Advocates can assist
healthcare professions in providing culturally-competent care to patients
Imagine lying on a hospital bed
- anxious, uncomfortable, waiting for test results and fearing the worst. Now
imagine being probed in all the sore places by unconcerned doctors and nurses
who wear deadpan expressions as they stop by to take your vital signs, do blood
tests, and listen to your chest. Also imagine that the hospital that you have
landed up in is in some remote corner of Africa, and you don’t have a clue what
the medical staff is saying, and you cannot explain what you are feeling. This
is often how poor, uneducated, illiterate patients feel when they find
themselves in a large hospital in the city, where everything is unfamiliar and
threatening.
The
reasons for healthcare disparities
Some
factors that contribute to health disparities are:
Persistence of
centuries-old racial stereotypes
Time pressures
caused by increasing case loads
Lack of
decision-making skills in the junior health care staff
Absence of a
patient-advocate in the picture
Real or perceived discrimination in hospitals can
lead minorities and the poor to mistrust doctors and nurses. The onus is on the
healthcare provider, who is the “more powerful actor in clinical encounters” to
see to it that such disparities do not occur, and if he fails in this duty,
it’s the patient-advocate’s responsibility to step in and correct matters.
In a
recent survey, physicians reported that more than half of their patients do not
follow medical treatment as a result of cultural or linguistic barriers. While
the majority of doctors surveyed agree that language and culture are important
in the delivery of care to patients, only half of the doctors reported having
any form of “cultural competency training.” This lacuna is one which a caring
patient advocate can fill competently, allowing him to act as a bridge between
the doctor and the patient.
The need for
cultural competence in patient-advocates
Cultural
competence leads to cultural awareness, knowledge, understanding, sensitivity,
interaction, and skill. It necessarily flows from good “communication.”

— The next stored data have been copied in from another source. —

Cobalamin biosynthesis, aerobic, uroporphyrinogen III => precorrin 2 => cobyrinate a,c-diamide (module M00925, partly present)
(1) Uroporphyrinogen III => Precorrin 2. Reaction R03194 (cobA, CNX65_33160), as in step 6 of module M00846.
(2) Precorrin 2 => Precorrin 3A. S-Adenosyl-L-methionine + Precorrin 2 <=> S-Adenosyl-L-homocysteine + Precorrin 3A + H+ (R03948, EC 2.1.1.130). Catalysed by precorrin-2 C20-methyltransferase / precorrin-3B C17-methyltransferase: CNX65_08880.
(3) Precorrin 3A => Precorrin 3B. Precorrin 3A + Oxygen + NADH + H+ <=> Precorrin 3B + NAD+ + H2O (R05217, EC 1.14.13.83). Catalysed by precorrin-3B synthase: CNX65_08890.
(4) Precorrin 3B => Precorrin 4. S-Adenosyl-L-methionine + Precorrin 3B <=> S-Adenosyl-L-homocysteine + Precorrin 4 (R05180, EC 2.1.1.131). Catalysed by precorrin-2 C20-methyltransferase / precorrin-3B C17-methyltransferase: CNX65_08880; cobalt-precorrin 5A hydrolase / cobalt-factor III methyltransferase / precorrin-3B C17-methyltransferase: CNX65_28735.
(5) Precorrin 4 => Precorrin 5. S-Adenosyl-L-methionine + Precorrin 4 <=> S-Adenosyl-L-homocysteine + Precorrin 5 (R05181, EC 2.1.1.133). Catalysed by precorrin-4/cobalt-precorrin-4 C11-methyltransferase: cobM (CNX65_08870), CNX65_28745.
(6) Precorrin 5 => Precorrin 6X. Precorrin 6X + Acetate + S-Adenosyl-L-homocysteine <=> Precorrin 5 + S-Adenosyl-L-methionine + H2O (R05219, EC 2.1.1.152). Catalysed by precorrin-6A synthase: CNX65_21025.
(7) Precorrin 6X => Precorrin 6Y. Precorrin 6Y + NADP+ <=> Precorrin 6X + NADPH + H+ (R05150, EC 1.3.1.54). Catalysed by precorrin-6A/cobalt-precorrin-6A reductase: CNX65_08875.
(8) Precorrin 6Y => Precorrin 8X. 2 S-Adenosyl-L-methionine + Precorrin 6Y <=> 2 S-Adenosyl-L-homocysteine + Precorrin 8X + CO2 (R05149, EC 2.1.1.132). Catalysed by precorrin-6B C5,15-methyltransferase / cobalt-precorrin-6B C5,C15-methyltransferase: CNX65_08865, CNX65_28740.
(9) Precorrin 8X <=> Hydrogenobyrinate (R05177, EC 5.4.99.61). Catalysed by precorrin-8X/cobalt-precorrin-8 methylmutase: cobH (CNX65_08885).
(10) Hydrogenobyrinate => Hydrogenobyrinate a,c diamide. Hydrogenobyrinate + 2 L-Glutamine + 2 ATP + 2 H2O <=> Hydrogenobyrinate a,c diamide + 2 Orthophosphate + 2 L-Glutamate + 2 ADP (R05224, EC 6.3.5.9). Catalysed by cobyrinic acid a,c-diamide synthase: CNX65_28750.
(11) Hydrogenobyrinate a,c diamide => Cob(II)yrinate a,c diamide. Hydrogenobyrinate a,c diamide + Cobalt ion + ATP + H2O <=> Cob(II)yrinate a,c diamide + Orthophosphate + ADP + H+ (R05227, EC 6.6.1.2). Catalysed by cobaltochelatase CobN: CNX65_08895.

Cobalamin biosynthesis, anaerobic, uroporphyrinogen III => sirohydrochlorin => cobyrinate a,c-diamide (module M00924, partly present)
(1) Uroporphyrinogen III => Precorrin 2. Reaction R03194 (cobA, CNX65_33160), as in step 6 of module M00846.
(2) Precorrin 2 => Sirohydrochlorin. Reaction R03947 (cobA), as in step 7 of module M00846.
(3) Sirohydrochlorin => Cobalt-sirohydrochlorin. Reaction R05807. No gene of this genome is placed on this step.
(4) Cobalt-sirohydrochlorin => Cobalt-factor III. Cobalt-sirohydrochlorin + S-Adenosyl-L-methionine <=> Cobalt-factor III + S-Adenosyl-L-homocysteine (R05808, EC 2.1.1.151). Catalysed by precorrin-2 C20-methyltransferase / precorrin-3B C17-methyltransferase: CNX65_08880.
(5) Cobalt-factor III => Cobalt-precorrin 4. S-Adenosyl-L-methionine + Cobalt-factor III + Reduced acceptor <=> S-Adenosyl-L-homocysteine + Cobalt-precorrin 4 + Acceptor (R11580, EC 2.1.1.272). Catalysed by cobalt-precorrin 5A hydrolase / cobalt-factor III methyltransferase / precorrin-3B C17-methyltransferase: CNX65_28735.
(6) Cobalt-precorrin 4 => Cobalt-precorrin 5A. Cobalt-precorrin 4 + S-Adenosyl-L-methionine <=> Cobalt-precorrin 5A + S-Adenosyl-L-homocysteine (R05810, EC 2.1.1.271). Catalysed by precorrin-4/cobalt-precorrin-4 C11-methyltransferase: cobM, CNX65_28745.
(7) Cobalt-precorrin 5A => Cobalt-precorrin 5B. Cobalt-precorrin 5A + H2O <=> Cobalt-precorrin 5B + Acetaldehyde (R07772, EC 3.7.1.12). Catalysed by cobalt-precorrin 5A hydrolase / cobalt-factor III methyltransferase / precorrin-3B C17-methyltransferase: CNX65_28735.
(8) Cobalt-precorrin 5B => Cobalt-precorrin 6. Reaction R07773. No gene of this genome is placed on this step.
(9) Cobalt-precorrin 6 => Cobalt-dihydro-precorrin 6. Cobalt-precorrin 6 + NADH + H+ <=> Cobalt-dihydro-precorrin 6 + NAD+ (R05812, EC 1.3.1.106). Catalysed by precorrin-6A/cobalt-precorrin-6A reductase: CNX65_08875.
(10) Cobalt-dihydro-precorrin 6 => Cobalt-precorrin 7. Cobalt-dihydro-precorrin 6 + S-Adenosyl-L-methionine <=> Cobalt-precorrin 7 + S-Adenosyl-L-homocysteine + CO2 (R07774, EC 2.1.1.196). Catalysed by precorrin-6B C5,15-methyltransferase / cobalt-precorrin-6B C5,C15-methyltransferase: CNX65_08865, CNX65_28740.
(11) Cobalt-precorrin 7 => Cobalt-precorrin 8. Cobalt-precorrin 7 + S-Adenosyl-L-methionine <=> Cobalt-precorrin 8 + S-Adenosyl-L-homocysteine (R07775, EC 2.1.1.289). Catalysed by precorrin-6B C5,15-methyltransferase / cobalt-precorrin-6B C5,C15-methyltransferase: CNX65_08865, CNX65_28740.
(12) Cobalt-precorrin 8 <=> Cobyrinate (R05814, EC 5.4.99.60). Catalysed by precorrin-8X/cobalt-precorrin-8 methylmutase: cobH.
(13) Cobyrinate => Cob(II)yrinate a,c diamide. Cobyrinate + 2 L-Glutamine + 2 ATP + 2 H2O <=> Cob(II)yrinate a,c diamide + 2 L-Glutamate + 2 ADP + 2 Orthophosphate (R05815, EC 6.3.5.11). Catalysed by cobyrinic acid a,c-diamide synthase: CNX65_28750.

Heme biosynthesis, plants and bacteria, glutamate => heme (module M00121, partly present)
(1) L-Glutamate => L-Glutamyl-tRNA(Glu). tRNA(Glu) + L-Glutamate + ATP <=> L-Glutamyl-tRNA(Glu) + Diphosphate + AMP (R05578, EC 6.1.1.17). Catalysed by glutamyl-tRNA synthetase: CNX65_29565.
(2) L-Glutamyl-tRNA(Glu) => (S)-4-Amino-5-oxopentanoate. Reaction R04109 (CNX65_33170), as in step 1 of module M00926.
(3) (S)-4-Amino-5-oxopentanoate => 5-Aminolevulinate. Reaction R02272 (CNX65_15855, hemL), as in step 2 of module M00926.
(4) 5-Aminolevulinate => Porphobilinogen. Reaction R00036 (CNX65_33155), as in step 3 of module M00926.
(5) Porphobilinogen => Hydroxymethylbilane. Reaction R00084 (CNX65_33165), as in step 4 of module M00926.
(6) Hydroxymethylbilane => Uroporphyrinogen III. Reaction R03165 (CNX65_04155, CNX65_33160), as in step 5 of module M00926.
(7) Uroporphyrinogen III => Coproporphyrinogen III. Reaction R03197 (CNX65_07710), as in step 6 of module M00926.
(8) Coproporphyrinogen III => Protoporphyrinogen IX. Reaction R03220 or R06895. No gene of this genome is placed on this step.
(9) Protoporphyrinogen IX => Protoporphyrin. Protoporphyrinogen IX + 3 Oxygen <=> Protoporphyrin + 3 Hydrogen peroxide (R03222, EC 1.3.3.4). Catalysed by protoporphyrinogen/coproporphyrinogen III oxidase: hemG, CNX65_19155.
(10) Protoporphyrin => Heme. Protoporphyrin + Fe2+ <=> Heme + 2 H+ (R00310, EC 4.98.1.1). Catalysed by protoporphyrin/coproporphyrin ferrochelatase: CNX65_11140.

Riboflavin biosynthesis, plants and bacteria, GTP => riboflavin/FMN/FAD (module M00125, partly present)
(1) GTP => 2,5-Diamino-6-(5-phospho-D-ribosylamino)pyrimidin-4(3H)-one. GTP + 4 H2O <=> Formate + 2,5-Diamino-6-(5-phospho-D-ribosylamino)pyrimidin-4(3H)-one + 2 Orthophosphate (R00425, EC 3.5.4.25). Catalysed by GTP cyclohydrolase II: CNX65_19930; 3,4-dihydroxy 2-butanone 4-phosphate synthase / GTP cyclohydrolase II: CNX65_25970.
(2) 2,5-Diamino-6-(5-phospho-D-ribosylamino)pyrimidin-4(3H)-one => 5-Amino-6-(5'-phosphoribosylamino)uracil. 2,5-Diamino-6-(5-phospho-D-ribosylamino)pyrimidin-4(3H)-one + H2O <=> 5-Amino-6-(5'-phosphoribosylamino)uracil + Ammonia (R03459, EC 3.5.4.26). Catalysed by diaminohydroxyphosphoribosylaminopyrimidine deaminase / 5-amino-6-(5-phosphoribosylamino)uracil reductase: ribD (CNX65_19940).
(3) 5-Amino-6-(5'-phosphoribosylamino)uracil => 5-Amino-6-(5'-phospho-D-ribitylamino)uracil. 5-Amino-6-(5'-phospho-D-ribitylamino)uracil + NADP+ <=> 5-Amino-6-(5'-phosphoribosylamino)uracil + NADPH + H+ (R03458, EC 1.1.1.193). Catalysed by diaminohydroxyphosphoribosylaminopyrimidine deaminase / 5-amino-6-(5-phosphoribosylamino)uracil reductase: ribD.
(4) 5-Amino-6-(5'-phospho-D-ribitylamino)uracil => 5-Amino-6-(1-D-ribitylamino)uracil. Reaction R07280. No gene of this genome is placed on this step.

Efficient health care delivery also depends upon health literacy, which varies
between different cultural groups.
Although
poor health literacy can be a particularly thorny problem in patients with low
literacy skills, it can also affect patients who think of themselves as being
literate. Even doctors sometimes find it hard to make sense of the convoluted
language which health insurance companies and hospital administrators use in
their forms. A patient advocate can help in decoding this medical jargon.
Lay theories of anatomy and physiology can also
influence how people interpret and respond to their illness. In Indian
villages, women often describe their menstrual blood as “bad” or “toxic”, and
are forbidden from entering temples or even their kitchens, when they are
menstruating. It is hardly surprising that they have a hard time describing
their gynaecological problems to doctors. The presence of an advocate can help
transcend such cultural and linguistic barriers.